Разом гикнули ямщики, дружно рванули кони, как струны, ровно натянулись постромки — и сдвинулись сани, плавно пошли на подъем, утюжа промытую землю.
Услышав выкрики гонщиков, Зурабов бросился к окну и, наслаждаясь зрелищем столь слаженных усилий, проговорил, не поворачивая головы:
— Я пойду проводить обоз, а ты, Михалыч, скажи Настасье Федоровне, чтобы ужин готовила с хорошей закуской. Угостить надо этого Лагунова — молодец мужик.
6
Вроде бы та же самая степь, и колки березовые вокруг — те же самые, и дорога та же… И хлеб у дороги такой же, как четыре года назад, и васильки в нем, и травы на межах, и убаюкивающий неумолчный переклик перепелок и трели жаворонка, и ястреб плавно скользит в голубой вышине, высматривая добычу, и грачи на дороге — все так же!
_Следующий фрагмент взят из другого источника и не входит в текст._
# Biosynthesis of unsaturated fatty acids - Varanus komodoensis (Komodo dragon)
KEGG pathway vko01040
Organism: Varanus komodoensis (Komodo dragon) (Eukaryotes > Animals > Reptiles > Squamata)
Class: Metabolism > Lipid metabolism

[beta-Oxidation, peroxisome, VLCFA (module M00861, complete in this genome)]
Step 1: (6Z,9Z,12Z,15Z,18Z,21Z)-Tetracosahexaenoyl-CoA => (2E,6Z,9Z,12Z,15Z,18Z,21Z)-Tetracosaheptaenoyl-CoA. (6Z,9Z,12Z,15Z,18Z,21Z)-Tetracosahexaenoyl-CoA + Oxygen <=> (2E,6Z,9Z,12Z,15Z,18Z,21Z)-Tetracosaheptaenoyl-CoA + Hydrogen peroxide (R07934, EC 1.3.3.6). Catalysed by acyl-CoA oxidase: ACOX3 (123017047), ACOX1 (123035448).
Step 2: (2E,6Z,9Z,12Z,15Z,18Z,21Z)-Tetracosaheptaenoyl-CoA => (3R,6Z,9Z,12Z,15Z,18Z,21Z)-3-Hydroxytetracosahexaenoyl-CoA. (3R,6Z,9Z,12Z,15Z,18Z,21Z)-3-Hydroxytetracosahexaenoyl-CoA <=> (2E,6Z,9Z,12Z,15Z,18Z,21Z)-Tetracosaheptaenoyl-CoA + H2O (R07935, EC 4.2.1.119). Catalysed by (3R)-3-hydroxyacyl-CoA dehydrogenase / 3a,7a,12a-trihydroxy-5b-cholest-24-enoyl-CoA hydratase / enoyl-CoA hydratase 2: HSD17B4 (123031365).
Step 3: (3R,6Z,9Z,12Z,15Z,18Z,21Z)-3-Hydroxytetracosahexaenoyl-CoA => (6Z,9Z,12Z,15Z,18Z,21Z)-3-Oxotetracosahexaenoyl-CoA. (3R,6Z,9Z,12Z,15Z,18Z,21Z)-3-Hydroxytetracosahexaenoyl-CoA + NAD+ <=> (6Z,9Z,12Z,15Z,18Z,21Z)-3-Oxotetracosahexaenoyl-CoA + NADH + H+ (R07936, EC 1.1.1.-). Catalysed by (3R)-3-hydroxyacyl-CoA dehydrogenase / 3a,7a,12a-trihydroxy-5b-cholest-24-enoyl-CoA hydratase / enoyl-CoA hydratase 2: HSD17B4.
Step 4: (6Z,9Z,12Z,15Z,18Z,21Z)-3-Oxotetracosahexaenoyl-CoA => (4Z,7Z,10Z,13Z,16Z,19Z)-Docosahexaenoyl-CoA. (4Z,7Z,10Z,13Z,16Z,19Z)-Docosahexaenoyl-CoA + Acetyl-CoA <=> CoA + (6Z,9Z,12Z,15Z,18Z,21Z)-3-Oxotetracosahexaenoyl-CoA (R07937, EC 2.3.1.16, 2.3.1.176). Catalysed by acetyl-CoA acyltransferase 1: ACAA1 (123020994); sterol carrier protein 2: SCP2 (123023422).
Step 5: New starting compound: (6Z,9Z,12Z,15Z,18Z)-Tetracosapentaenoyl-CoA => (2E,6Z,9Z,12Z,15Z,18Z)-Tetracosahexaenoyl-CoA. (6Z,9Z,12Z,15Z,18Z)-Tetracosapentaenoyl-CoA + Oxygen <=> (2E,6Z,9Z,12Z,15Z,18Z)-Tetracosahexaenoyl-CoA + Hydrogen peroxide (R07950, EC 1.3.3.6). Catalysed by acyl-CoA oxidase: ACOX3, ACOX1.
Step 6: (2E,6Z,9Z,12Z,15Z,18Z)-Tetracosahexaenoyl-CoA => (3R,6Z,9Z,12Z,15Z,18Z)-3-Hydroxytetracosapentaenoyl-CoA. (3R,6Z,9Z,12Z,15Z,18Z)-3-Hydroxytetracosapentaenoyl-CoA <=> (2E,6Z,9Z,12Z,15Z,18Z)-Tetracosahexaenoyl-CoA + H2O (R07951, EC 4.2.1.119). Catalysed by (3R)-3-hydroxyacyl-CoA dehydrogenase / 3a,7a,12a-trihydroxy-5b-cholest-24-enoyl-CoA hydratase / enoyl-CoA hydratase 2: HSD17B4.
Step 7: (3R,6Z,9Z,12Z,15Z,18Z)-3-Hydroxytetracosapentaenoyl-CoA => (6Z,9Z,12Z,15Z,18Z)-3-Oxotetracosapentaenoyl-CoA. (3R,6Z,9Z,12Z,15Z,18Z)-3-Hydroxytetracosapentaenoyl-CoA + NAD+ <=> (6Z,9Z,12Z,15Z,18Z)-3-Oxotetracosapentaenoyl-CoA + NADH + H+ (R07952, EC 1.1.1.-). Catalysed by (3R)-3-hydroxyacyl-CoA dehydrogenase / 3a,7a,12a-trihydroxy-5b-cholest-24-enoyl-CoA hydratase / enoyl-CoA hydratase 2: HSD17B4.
Step 8: (6Z,9Z,12Z,15Z,18Z)-3-Oxotetracosapentaenoyl-CoA => (4Z,7Z,10Z,13Z,16Z)-Docosapentaenoyl-CoA. (4Z,7Z,10Z,13Z,16Z)-Docosapentaenoyl-CoA + Acetyl-CoA <=> CoA + (6Z,9Z,12Z,15Z,18Z)-3-Oxotetracosapentaenoyl-CoA (R07953, EC 2.3.1.16, 2.3.1.176). Catalysed by acetyl-CoA acyltransferase 1: ACAA1; sterol carrier protein 2: SCP2.

[Further reactions]
* (4Z,7Z,10Z,13Z,16Z,19Z)-Docosahexaenoyl-CoA => (4Z,7Z,10Z,13Z,16Z,19Z)-Docosahexaenoic acid. (4Z,7Z,10Z,13Z,16Z,19Z)-Docosahexaenoyl-CoA + H2O <=> CoA + (4Z,7Z,10Z,13Z,16Z,19Z)-Docosahexaenoic acid (R08180, EC 3.1.2.2). Catalysed by acyl-coenzyme A thioesterase 1/2/4: 123026473, 123026797.
* Palmitoyl-CoA => Hexadecanoic acid. Palmitoyl-CoA + H2O <=> CoA + Hexadecanoic acid (R01274, EC 3.1.2.2). Catalysed by acyl-coenzyme A thioesterase 1/2/4: 123026473, 123026797; acyl-coenzyme A thioesterase 7: ACOT7 (123017964).
* Palmitoyl-CoA => 3-Oxostearoyl-CoA + CO2 + CoA. Malonyl-CoA + Palmitoyl-CoA <=> 3-Oxostearoyl-CoA + CoA + CO2 (R07758, EC 2.3.1.199). Catalysed by elongation of very long chain fatty acids protein 6: ELOVL6 (123022545).
* 3-Oxostearoyl-CoA + NADPH + H+ => NADP+ + 3-Hydroxyoctadecanoyl-CoA. 3-Oxostearoyl-CoA + NADPH + H+ <=> 3-Hydroxyoctadecanoyl-CoA + NADP+ (R07759, EC 1.1.1.330). Catalysed by 17beta-estradiol 17-dehydrogenase / very-long-chain 3-oxoacyl-CoA reductase: HSD17B12 (123026754).
* 3-Hydroxyoctadecanoyl-CoA => (2E)-Octadecenoyl-CoA. 3-Hydroxyoctadecanoyl-CoA <=> (2E)-Octadecenoyl-CoA + H2O (R07760, EC 4.2.1.134). Catalysed by very-long-chain (3R)-3-hydroxyacyl-CoA dehydratase: HACD1 (123020747), HACD4 (123022144), HACD2 (123027350), HACD3 (123030805).
* NADPH + H+ + (2E)-Octadecenoyl-CoA => Stearoyl-CoA. (2E)-Octadecenoyl-CoA + NADPH + H+ <=> Stearoyl-CoA + NADP+ (R07761, EC 1.3.1.93). Catalysed by very-long-chain enoyl-CoA reductase: 123024554, TECR (123035425).
* Stearoyl-CoA => Oleoyl-CoA. Stearoyl-CoA + 2 Ferrocytochrome b5 + Oxygen + 2 H+ <=> Oleoyl-CoA + 2 Ferricytochrome b5 + 2 H2O (R02222, EC 1.14.19.1). Catalysed by stearoyl-CoA desaturase (Delta-9 desaturase): SCD (123018293), SCD5 (123022922).
* Oleoyl-CoA => (9Z)-Octadecenoic acid. Oleoyl-CoA + H2O <=> CoA + (9Z)-Octadecenoic acid (R08176, EC 3.1.2.2). Catalysed by acyl-coenzyme A thioesterase 1/2/4: 123026473, 123026797; acyl-coenzyme A thioesterase 7: ACOT7.
* Linoleoyl-CoA => gamma-Linolenoyl-CoA. Linoleoyl-CoA + 2 Ferrocytochrome b5 + Oxygen + 2 H+ <=> gamma-Linolenoyl-CoA + 2 Ferricytochrome b5 + 2 H2O (R03814, EC 1.14.19.3). Catalysed by acyl-CoA 6-desaturase (Delta-6 desaturase): 123021211.
* gamma-Linolenoyl-CoA => (6Z,9Z,12Z)-Octadecatrienoic acid. gamma-Linolenoyl-CoA + H2O <=> CoA + (6Z,9Z,12Z)-Octadecatrienoic acid (R08181, EC 3.1.2.2). Catalysed by acyl-coenzyme A thioesterase 1/2/4: 123026473, 123026797; acyl-coenzyme A thioesterase 7: ACOT7.
* Linoleoyl-CoA => Linoleate. Linoleoyl-CoA + H2O <=> CoA + Linoleate (R08177, EC 3.1.2.2). Catalysed by acyl-coenzyme A thioesterase 1/2/4: 123026473, 123026797; acyl-coenzyme A thioesterase 7: ACOT7.
* (9Z,12Z,15Z)-Octadecatrienoyl-CoA => (6Z,9Z,12Z,15Z)-Octadecatetraenoyl-CoA. (9Z,12Z,15Z)-Octadecatrienoyl-CoA + 2 Ferrocytochrome b5 + Oxygen + 2 H+ <=> (6Z,9Z,12Z,15Z)-Octadecatetraenoyl-CoA + 2 Ferricytochrome b5 + 2 H2O (R07933, EC 1.14.19.3). Catalysed by acyl-CoA 6-desaturase (Delta-6 desaturase): 123021211.
* (9Z,12Z,15Z)-Octadecatrienoyl-CoA => (9Z,12Z,15Z)-Octadecatrienoic acid. (9Z,12Z,15Z)-Octadecatrienoyl-CoA + H2O <=> CoA + (9Z,12Z,15Z)-Octadecatrienoic acid (R08178, EC 3.1.2.2). Catalysed by acyl-coenzyme A thioesterase 1/2/4: 123026473, 123026797; acyl-coenzyme A thioesterase 7: ACOT7.
* Oleoyl-CoA => (6Z,9Z)-Octadecadienoyl-CoA. Oleoyl-CoA + 2 Ferrocytochrome b5 + Oxygen + 2 H+ <=> (6Z,9Z)-Octadecadienoyl-CoA + 2 Ferricytochrome b5 + 2 H2O (R12167, EC 1.14.19.3). Catalysed by acyl-CoA 6-desaturase (Delta-6 desaturase): 123021211.
* Stearoyl-CoA => Octadecanoic acid. Stearoyl-CoA + H2O <=> CoA + Octadecanoic acid (R08174, EC 3.1.2.2). Catalysed by acyl-coenzyme A thioesterase 1/2/4: 123026473, 123026797; acyl-coenzyme A thioesterase 7: ACOT7.
* Eicosanoyl-CoA => Icosanoic acid. Eicosanoyl-CoA + H2O <=> CoA + Icosanoic acid (R08175, EC 3.1.2.2). Catalysed by acyl-coenzyme A thioesterase 1/2/4: 123026473, 123026797.
* (9Z,12Z,15Z,18Z,21Z)-Tetracosapentaenoyl-CoA => (6Z,9Z,12Z,15Z,18Z,21Z)-Tetracosahexaenoyl-CoA. (9Z,12Z,15Z,18Z,21Z)-Tetracosapentaenoyl-CoA + 2 Ferrocytochrome b5 + Oxygen + 2 H+ <=> (6Z,9Z,12Z,15Z,18Z,21Z)-Tetracosahexaenoyl-CoA + 2 Ferricytochrome b5 + 2 H2O (R11110, EC 1.14.19.3). Catalysed by acyl-CoA 6-desaturase (Delta-6 desaturase): 123021211.
* (9Z,12Z,15Z,18Z)-Tetracosatetraenoyl-CoA => (6Z,9Z,12Z,15Z,18Z)-Tetracosapentaenoyl-CoA. (9Z,12Z,15Z,18Z)-Tetracosatetraenoyl-CoA + 2 Ferrocytochrome b5 + Oxygen + 2 H+ <=> (6Z,9Z,12Z,15Z,18Z)-Tetracosapentaenoyl-CoA + 2 Ferricytochrome b5 + 2 H2O (R11111, EC 1.14.19.3). Catalysed by acyl-CoA 6-desaturase (Delta-6 desaturase): 123021211.
* Icosenoyl-CoA => (8Z,11Z)-Icosadienoyl-CoA. Icosenoyl-CoA + 2 Ferrocytochrome b5 + Oxygen + 2 H+ <=> (8Z,11Z)-Icosadienoyl-CoA + 2 Ferricytochrome b5 + 2 H2O (R12168, EC 1.14.19.3). Catalysed by acyl-CoA 6-desaturase (Delta-6 desaturase): 123021211.
* (8Z,11Z)-Icosadienoyl-CoA => (5Z,8Z,11Z)-Icosatrienoyl-CoA. (8Z,11Z)-Icosadienoyl-CoA + 2 Ferrocytochrome b5 + Oxygen + 2 H+ <=> (5Z,8Z,11Z)-Icosatrienoyl-CoA + 2 Ferricytochrome b5 + 2 H2O (R12169, EC 1.14.19.44). Catalysed by acyl-CoA (8-3)-desaturase (Delta-5 desaturase): 123021210, 123021212, 123021213, 123021347, 123021348.
* (11Z,14Z,17Z)-Icosatrienoyl-CoA => (8Z,11Z,14Z,17Z)-Icosatetraenoyl-CoA. (11Z,14Z,17Z)-Icosatrienoyl-CoA + 2 Ferrocytochrome b5 + Oxygen + 2 H+ <=> (8Z,11Z,14Z,17Z)-Icosatetraenoyl-CoA + 2 Ferricytochrome b5 + 2 H2O (R12170, EC 1.14.19.3). Catalysed by acyl-CoA 6-desaturase (Delta-6 desaturase): 123021211.
* (8Z,11Z,14Z,17Z)-Icosatetraenoyl-CoA => (5Z,8Z,11Z,14Z,17Z)-Icosapentaenoyl-CoA. (8Z,11Z,14Z,17Z)-Icosatetraenoyl-CoA + 2 Ferrocytochrome b5 + Oxygen + 2 H+ <=> (5Z,8Z,11Z,14Z,17Z)-Icosapentaenoyl-CoA + 2 Ferricytochrome b5 + 2 H2O (R11060, EC 1.14.19.44). Catalysed by acyl-CoA (8-3)-desaturase (Delta-5 desaturase): 123021210, 123021212, 123021213, 123021347, 123021348.
* (5Z,8Z,11Z,14Z,17Z)-Icosapentaenoyl-CoA => (5Z,8Z,11Z,14Z,17Z)-Icosapentaenoic acid. (5Z,8Z,11Z,14Z,17Z)-Icosapentaenoyl-CoA + H2O <=> CoA + (5Z,8Z,11Z,14Z,17Z)-Icosapentaenoic acid (R08179, EC 3.1.2.2). Catalysed by acyl-coenzyme A thioesterase 1/2/4: 123026473, 123026797.
* (11Z,14Z)-Icosadienoyl-CoA => 8,11,14-Eicosatrienoyl-CoA. (11Z,14Z)-Icosadienoyl-CoA + 2 Ferrocytochrome b5 + Oxygen + 2 H+ <=> 8,11,14-Eicosatrienoyl-CoA + 2 Ferricytochrome b5 + 2 H2O (R12171, EC 1.14.19.3). Catalysed by acyl-CoA 6-desaturase (Delta-6 desaturase): 123021211.
* 8,11,14-Eicosatrienoyl-CoA => Dihomo-gamma-linolenate. 8,11,14-Eicosatrienoyl-CoA + H2O <=> CoA + Dihomo-gamma-linolenate (R08182, EC 3.1.2.2). Catalysed by acyl-coenzyme A thioesterase 1/2/4: 123026473, 123026797.
* 8,11,14-Eicosatrienoyl-CoA => Arachidonyl-CoA. 8,11,14-Eicosatrienoyl-CoA + 2 Ferrocytochrome b5 + Oxygen + 2 H+ <=> Arachidonyl-CoA + 2 Ferricytochrome b5 + 2 H2O (R11059, EC 1.14.19.44). Catalysed by acyl-CoA (8-3)-desaturase (Delta-5 desaturase): 123021210, 123021212, 123021213, 123021347, 123021348.
* Arachidonyl-CoA => Arachidonate. Arachidonyl-CoA + H2O <=> CoA + Arachidonate (R08183, EC 3.1.2.2). Catalysed by acyl-coenzyme A thioesterase 1/2/4: 123026473, 123026797.
* Palmitoyl-CoA => Sapienoyl-CoA. Palmitoyl-CoA + 2 Ferrocytochrome b5 + Oxygen + 2 H+ <=> Sapienoyl-CoA + 2 Ferricytochrome b5 + 2 H2O (R12172, EC 1.14.19.3). Catalysed by acyl-CoA 6-desaturase (Delta-6 desaturase): 123021211.
* Palmitoyl-CoA => Palmitoleoyl-CoA. Palmitoyl-CoA + 2 Ferrocytochrome b5 + Oxygen + 2 H+ <=> Palmitoleoyl-CoA + 2 Ferricytochrome b5 + 2 H2O (R12173, EC 1.14.19.1). Catalysed by stearoyl-CoA desaturase (Delta-9 desaturase): SCD, SCD5.

[Other genes on the map]
* ELOVL1 (123029689): elongation of very long chain fatty acids protein 1 [K10247; EC 2.3.1.199]
* ELOVL2 (123036511): elongation of very long chain fatty acids protein 2 isoform X1 [K10205; EC 2.3.1.199]
* ELOVL4 (123019106): elongation of very long chain fatty acids protein 4 [K10249; EC 2.3.1.199]
* ELOVL5 (123019074): elongation of very long chain fatty acids protein 5 [K10244; EC 2.3.1.199]
* ELOVL7 (123031622): elongation of very long chain fatty acids protein 7 [K10250; EC 2.3.1.199]
* 123021162: acyl-coenzyme A amino acid N-acyltransferase 1-like [K00659; EC 2.3.1.65, 3.1.2.27, 3.1.2.2]
* 123021248: acyl-coenzyme A amino acid N-acyltransferase 2-like isoform X1 [K00659; EC 2.3.1.65, 3.1.2.27, 3.1.2.2]

[Modules complete in this genome]
* Fatty acid elongation in endoplasmic reticulum (M00415)
* beta-Oxidation, peroxisome, VLCFA (M00861)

И все-таки что-то уже не так.
Солдат Василий Рослов, выйдя поутру на станции из вагона, послонялся по городу, на Меновом дворе побывал, на базар заглянул и, ни единой знакомой души не встретив, зашагал к окраине, выбираясь на дорогу, что ведет в родной хутор. Авось какой-нибудь попутчик догонит и подвезет. А и не догонит, так велики ли для солдата тридцать верст! За службу-то сколько их пройдено — немеренных и несчитанных!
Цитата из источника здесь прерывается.